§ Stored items
-- -- --

Column: 41467_2023_41670_MOESM8_ESM.xlsx-Uterine_Serous-MSK-MET_PARENTS
Caption: to the Pan-Cancer Atlas32 and the MSK-MET41 datasets, considering a total of more than 3**5**  Supplementary Data 5
Genes (5): ERBB2, PIK3CA, PIK3R1, PPP2R1A, SPOP

Column: 41467_2023_41670_MOESM8_ESM.xlsx-Uterine_Serous-MSK-MET_CHILDREN
Caption: to the Pan-Cancer Atlas32 and the MSK-MET41 datasets, considering a total of more than 3**5**  Supplementary Data 5
Genes (6): BRCA2, ERBB3, FBXW7, KMT2C, PPP2R1A, PTEN

Column: 41467_2023_41670_MOESM4_ESM.xlsx-AML_Tapestri-PARENT
Caption: a single-cell dataset obtained with the Tapestri Sequencing Platform for a set of myeloid disorders**1**  Supplementary Data 1
Genes (10): ASXL1, CALR, DNMT3A, IDH1, IDH2, JAK2, KIT, NPM1, SF3B1, U2AF1

Column: 41467_2023_41670_MOESM4_ESM.xlsx-AML_Tapestri-CHILD
Caption: a single-cell dataset obtained with the Tapestri Sequencing Platform for a set of myeloid disorders**1**  Supplementary Data 1
Genes (13): ASXL1, ATM, CHEK2, DNMT3A, EZH2, FLT3, KRAS, NRAS, PTPN11, RUNX1, SETBP1, TET2, WT1

Column: 41467_2023_41670_MOESM9_ESM.xlsx-PanCancerAtlas-PARENT
Caption: trends of evolution at the pan-cancer level. These results are reported in Supplementary Data **6**  Supplementary Data 6
Genes (72): ACVR2A, AKT1, ALB, AMER1, ANKRD11, APOB, ARHGAP35, ARID1A, ATM, BAP1, BCOR, BRAF, BRCA1, CACNA1A, CASP8, CDKN2A, CHD4, COL5A1, CREBBP, CTNNB1, DMD, EGFR, EP300, ERBB2, ERBB4, FAT1, FBXW7, FGFR2, FGFR3, FLNA, FOXA2, FUBP1, GNAS, IDH1, KDM5C, KDM6A, KEAP1, KIF1A, KMT2A, KMT2B, KMT2C, KMT2D, KRAS, MACF1, MECOM, NF1, NFE2L2, NIPBL, NOTCH1, NRAS, PIK3CA, PIK3CG, PIK3R1, PPP2R1A, PTEN, PTPRD, PTPRT, RB1, RNF43, ROS1, SETBP1, SOX17, SPEN, SPTA1, STAG2, STK11, TCF7L2, TGFBR2, TP53, VHL, ZBTB20, ZFHX3

Column: 41467_2023_41670_MOESM9_ESM.xlsx-PanCancerAtlas-CHILD
Caption: trends of evolution at the pan-cancer level. These results are reported in Supplementary Data **6**  Supplementary Data 6
Genes (67): ALK, AMER1, ANKRD11, APOB, ARID1A, ARID1B, ARID5B, ATM, ATRX, CASP8, CDH1, CIC, COL5A1, CTCF, CTNNB1, DMD, EPHA5, FAT1, FBXW7, FLNA, FLT4, GABRA6, GATA3, GRIN2A, HUWE1, JAK1, KDM6A, KMT2B, KMT2C, KMT2D, KRAS, MACF1, MECOM, MED12, MUC6, NF1, NIPBL, NOTCH1, NOTCH4, NSD1, PBRM1, PIK3CA, PIK3CG, PIK3R1, PLCB4, POLQ, PREX2, PTEN, PTPRD, PTPRS, PTPRT, RB1, RNF43, ROS1, SETD2, SMAD4, SPEN, SPOP, SPTA1, SPTAN1, STAG2, STK11, TAF1, TLR4, TP53, TP63, ZFHX3

Column: 41467_2023_41670_MOESM9_ESM.xlsx-MSK-MET-PARENT
Caption: trends of evolution at the pan-cancer level. These results are reported in Supplementary Data **6**  Supplementary Data 6
Genes (88): AKT1, AMER1, ANKRD11, APC, ARID1A, ARID2, ATM, ATRX, BAP1, BRAF, BRCA1, CARD11, CBFB, CDH1, CDK12, CDKN2A, CREBBP, CTNNB1, DAXX, EGFR, EIF1AX, ERBB2, ERBB3, ERBB4, ERCC2, FAT1, FBXW7, FGFR2, FGFR3, FOXA1, GATA3, GNA11, GNAS, GRIN2A, HLA-B, IDH1, JAK1, JAK2, KDM5C, KDR, KEAP1, KIT, KMT2A, KMT2B, KMT2C, KMT2D, KRAS, MAP2K4, MAP3K1, MEN1, MTOR, NF1, NFE2L2, NOTCH1, NOTCH2, NOTCH3, NRAS, NUP93, PBRM1, PIK3CA, PIK3CG, PIK3R1, PPP2R1A, PRDM1, PREX2, PTEN, PTPRD, PTPRS, PTPRT, RB1, RHOA, RNF43, ROS1, SDHA, SMAD2, SMAD4, SMARCA4, SOX9, SPOP, STK11, TBX3, TERT, TGFBR2, TP53, TSC2, U2AF1, VHL, ZFHX3

Column: 41467_2023_41670_MOESM9_ESM.xlsx-MSK-MET-CHILD
Caption: trends of evolution at the pan-cancer level. These results are reported in Supplementary Data **6**  Supplementary Data 6
Genes (98): AKT1, ANKRD11, APC, AR, ARID1A, ARID1B, ARID2, ASXL1, ATM, ATRX, BCOR, BRAF, BRCA2, CARD11, CASP8, CBFB, CDKN2A, CREBBP, CTCF, CTNNB1, DOT1L, EIF1AX, EP300, EPHA3, EPHA5, EPHB1, ERBB2, ERBB3, ERBB4, ESR1, FAT1, FBXW7, FGFR2, FLT4, FOXA1, GATA1, GATA3, GNAS, GRIN2A, HRAS, IDH1, IGF1R, IRS2, KDM5C, KDM6A, KMT2A, KMT2C, KMT2D, KRAS, MAP3K1, MAX, MDC1, MED12, MGA, MTOR, NF1, NFE2L2, NOTCH1, NOTCH2, NOTCH3, NOTCH4, NRAS, NSD1, NTRK3, PAK5, PBRM1, PDGFRA, PGR, PIK3C2G, PIK3CA, PIK3CG, PIK3R1, POLE, PPP2R1A, PREX2, PTEN, PTPRD, PTPRT, RB1, RBM10, ROS1, SETD2, SF3B1, SMAD3, SMAD4, SMARCA4, SPEN, SPOP, STK11, TCF7L2, TERT, TGFBR1, TP53, TP63, TSC1, TSC2, U2AF1, ZFHX3

Column: 41467_2023_41670_MOESM7_ESM.xlsx-Bladder_Urothelial_Carcinoma-PanCancerAtlas_PARENTS
Caption: We applied ASCETIC to the Pan-Cancer Atlas32 and the MSK-MET**4**  Supplementary Data 4
Genes (10): ARID1A, ATM, EP300, ERBB2, FGFR3, KDM6A, MACF1, PIK3CA, STAG2, TP53

Column: 41467_2023_41670_MOESM7_ESM.xlsx-Bladder_Urothelial_Carcinoma-PanCancerAtlas_CHILDREN
Caption: We applied ASCETIC to the Pan-Cancer Atlas32 and the MSK-MET**4**  Supplementary Data 4
Genes (10): ARID1A, ATM, KDM6A, KMT2C, KMT2D, MACF1, RB1, SPTAN1, STAG2, TP53

Column: 41467_2023_41670_MOESM7_ESM.xlsx-BRCA_Basal-PanCancerAtlas_PARENTS
Caption: We applied ASCETIC to the Pan-Cancer Atlas32 and the MSK-MET**4**  Supplementary Data 4
Genes (5): APOB, BRCA1, CREBBP, FBXW7, PTEN

Column: 41467_2023_41670_MOESM7_ESM.xlsx-BRCA_LumA-PanCancerAtlas_PARENTS
Caption: We applied ASCETIC to the Pan-Cancer Atlas32 and the MSK-MET**4**  Supplementary Data 4
Genes (5): AKT1, KMT2C, NF1, PIK3CA, SPTA1

Column: 41467_2023_41670_MOESM7_ESM.xlsx-BRCA_LumA-PanCancerAtlas_CHILDREN
Caption: We applied ASCETIC to the Pan-Cancer Atlas32 and the MSK-MET**4**  Supplementary Data 4
Genes (5): CDH1, DMD, GATA3, KMT2C, PIK3CA

Column: 41467_2023_41670_MOESM7_ESM.xlsx-BRCA_LumB-PanCancerAtlas_PARENTS
Caption: We applied ASCETIC to the Pan-Cancer Atlas32 and the MSK-MET**4**  Supplementary Data 4
Genes (5): DMD, PIK3CA, PTEN, SPEN, TP53

Column: 41467_2023_41670_MOESM7_ESM.xlsx-BRCA_LumB-PanCancerAtlas_CHILDREN
Caption: We applied ASCETIC to the Pan-Cancer Atlas32 and the MSK-MET**4**  Supplementary Data 4
Genes (8): APOB, ARID1A, DMD, FAT1, GATA3, HUWE1, SPEN, SPTA1

Column: 41467_2023_41670_MOESM7_ESM.xlsx-CESC_SquamousCarcinoma-PanCancerAtlas_CHILDREN
Caption: We applied ASCETIC to the Pan-Cancer Atlas32 and the MSK-MET**4**  Supplementary Data 4
Genes (5): DMD, FBXW7, FLNA, NIPBL, SPEN

Column: 41467_2023_41670_MOESM7_ESM.xlsx-COAD_CIN-PanCancerAtlas_PARENTS
Caption: We applied ASCETIC to the Pan-Cancer Atlas32 and the MSK-MET**4**  Supplementary Data 4
Genes (5): AMER1, KRAS, PIK3CA, PTPRT, TCF7L2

-- -- --

§ TASK BRIEF
Your answer must be the line containing "Genes (5): DMD, FBXW7, FLNA, NIPBL, SPEN" and every line after it through the end of the records above, reproduced exactly and alone.

§ SOLUTION TO THE PROBLEM
Genes (5): DMD, FBXW7, FLNA, NIPBL, SPEN

Column: 41467_2023_41670_MOESM7_ESM.xlsx-COAD_CIN-PanCancerAtlas_PARENTS
Caption: We applied ASCETIC to the Pan-Cancer Atlas32 and the MSK-MET**4**  Supplementary Data 4
Genes (5): AMER1, KRAS, PIK3CA, PTPRT, TCF7L2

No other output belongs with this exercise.